Report back each line of the records that contains the string "Acetyl".

----- EXERCISE INPUTS -----

Pathway: Valine, leucine and isoleucine degradation - Methanosarcina flavescens
KEGG pathway mfz00280
Organism: Methanosarcina flavescens (Prokaryotes > Archaea > Methanobacteriota > Methanosarcina)
Class: Metabolism > Amino acid metabolism

Reactions
- L-Leucine <=> 4-Methyl-2-oxopentanoate. L-Leucine + 2-Oxoglutarate <=> 4-Methyl-2-oxopentanoate + L-Glutamate (R01090, EC 2.6.1.42). Catalysed by branched-chain amino acid aminotransferase: ilvE (AOB57_007235).
- 4-Methyl-2-oxopentanoate => 3-Methylbutanoyl-CoA. 4-Methyl-2-oxopentanoate + CoA + 2 Oxidized ferredoxin <=> 3-Methylbutanoyl-CoA + CO2 + 2 Reduced ferredoxin + H+ (R08566, EC 1.2.7.7). Catalysed by 2-oxoisovalerate ferredoxin oxidoreductase alpha subunit: vorB (AOB57_012380); 2-oxoisovalerate ferredoxin oxidoreductase beta subunit: AOB57_012385; 2-oxoisovalerate ferredoxin oxidoreductase delta subunit: AOB57_012375.
- Acetyl-CoA <=> Acetoacetyl-CoA. 2 Acetyl-CoA <=> CoA + Acetoacetyl-CoA (R00238, EC 2.3.1.9). Catalysed by acetyl-CoA C-acetyltransferase: AOB57_006540.
- Acetyl-CoA + Acetoacetyl-CoA => (S)-3-Hydroxy-3-methylglutaryl-CoA. (S)-3-Hydroxy-3-methylglutaryl-CoA + CoA <=> Acetyl-CoA + H2O + Acetoacetyl-CoA (R01978, EC 2.3.3.10). Catalysed by hydroxymethylglutaryl-CoA synthase: AOB57_006545.
- L-Valine <=> 3-Methyl-2-oxobutanoic acid. L-Valine + 2-Oxoglutarate <=> 3-Methyl-2-oxobutanoic acid + L-Glutamate (R01214, EC 2.6.1.42). Catalysed by branched-chain amino acid aminotransferase: ilvE.
- 3-Methyl-2-oxobutanoic acid => 2-Methylpropanoyl-CoA. 3-Methyl-2-oxobutanoic acid + CoA + 2 Oxidized ferredoxin <=> 2-Methylpropanoyl-CoA + CO2 + 2 Reduced ferredoxin + H+ (R07160, EC 1.2.7.7). Catalysed by 2-oxoisovalerate ferredoxin oxidoreductase alpha subunit: vorB; 2-oxoisovalerate ferredoxin oxidoreductase beta subunit: AOB57_012385; 2-oxoisovalerate ferredoxin oxidoreductase delta subunit: AOB57_012375.
- (S)-3-Methyl-2-oxopentanoic acid => (S)-2-Methylbutanoyl-CoA. (S)-3-Methyl-2-oxopentanoic acid + CoA + 2 Oxidized ferredoxin <=> (S)-2-Methylbutanoyl-CoA + CO2 + 2 Reduced ferredoxin + H+ (R08567, EC 1.2.7.7). Catalysed by 2-oxoisovalerate ferredoxin oxidoreductase alpha subunit: vorB; 2-oxoisovalerate ferredoxin oxidoreductase beta subunit: AOB57_012385; 2-oxoisovalerate ferredoxin oxidoreductase delta subunit: AOB57_012375.
- L-Isoleucine <=> (S)-3-Methyl-2-oxopentanoic acid. L-Isoleucine + 2-Oxoglutarate <=> (S)-3-Methyl-2-oxopentanoic acid + L-Glutamate (R02199, EC 2.6.1.42). Catalysed by branched-chain amino acid aminotransferase: ilvE.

-----

> **WRITTEN SOLUTION**:
- Acetyl-CoA <=> Acetoacetyl-CoA. 2 Acetyl-CoA <=> CoA + Acetoacetyl-CoA (R00238, EC 2.3.1.9). Catalysed by acetyl-CoA C-acetyltransferase: AOB57_006540.
- Acetyl-CoA + Acetoacetyl-CoA => (S)-3-Hydroxy-3-methylglutaryl-CoA. (S)-3-Hydroxy-3-methylglutaryl-CoA + CoA <=> Acetyl-CoA + H2O + Acetoacetyl-CoA (R01978, EC 2.3.3.10). Catalysed by hydroxymethylglutaryl-CoA synthase: AOB57_006545.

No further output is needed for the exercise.